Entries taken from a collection

Gene lists read by software from the paper's tables and supplementary files (Rummagene). Names were converted to human gene symbols, whatever the organism studied; row order is not kept.

Genes (5): ATP13A3, CHST11, MRPL24, TAPBPL, TPST2
Column: aging-15-205122-s004.xlsx-Supplementary_File_4-Supplementary_File_4_The_gene_marker_from_ImmuCellAI
Caption: gene markers were retrieved from Immune Cell Abundance Identifier (ImmuCellAI), which was shown in **Supplementary File 4**

Genes (40): AADAT, AANAT, ACAT1, ACAT2, ACMSD, AFMID, ALDH1B1, ALDH2, ALDH3A2, ALDH7A1, ALDH9A1, AOC1, AOX1, ASMT, CAT, CYP1A1, CYP1A2, CYP1B1, DDC, ECHS1, EHHADH, GCDH, HAAO, HADH, HADHA, IDO1, IDO2, IL4I1, INMT, KMO, KYNU, MAOA, MAOB, OGDH, OGDHL, TDO2, TPH1, TPH2, WARS1, WARS2
Column: aging-15-205122-s002.xlsx-gene-Supplementary_File_2_The_list_of_tryptophan_metabolism-related_genes
Caption: In our exploration of TMRGs (**Supplementary File 2**)

Paper: PMC10637787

# What to work on:
Print the lines of the entries, exactly, from the one containing "Caption: gene markers" down to the final line, and leave out all the others.

# Answer to the problem:
Caption: gene markers were retrieved from Immune Cell Abundance Identifier (ImmuCellAI), which was shown in **Supplementary File 4**

Genes (40): AADAT, AANAT, ACAT1, ACAT2, ACMSD, AFMID, ALDH1B1, ALDH2, ALDH3A2, ALDH7A1, ALDH9A1, AOC1, AOX1, ASMT, CAT, CYP1A1, CYP1A2, CYP1B1, DDC, ECHS1, EHHADH, GCDH, HAAO, HADH, HADHA, IDO1, IDO2, IL4I1, INMT, KMO, KYNU, MAOA, MAOB, OGDH, OGDHL, TDO2, TPH1, TPH2, WARS1, WARS2
Column: aging-15-205122-s002.xlsx-gene-Supplementary_File_2_The_list_of_tryptophan_metabolism-related_genes
Caption: In our exploration of TMRGs (**Supplementary File 2**)

Paper: PMC10637787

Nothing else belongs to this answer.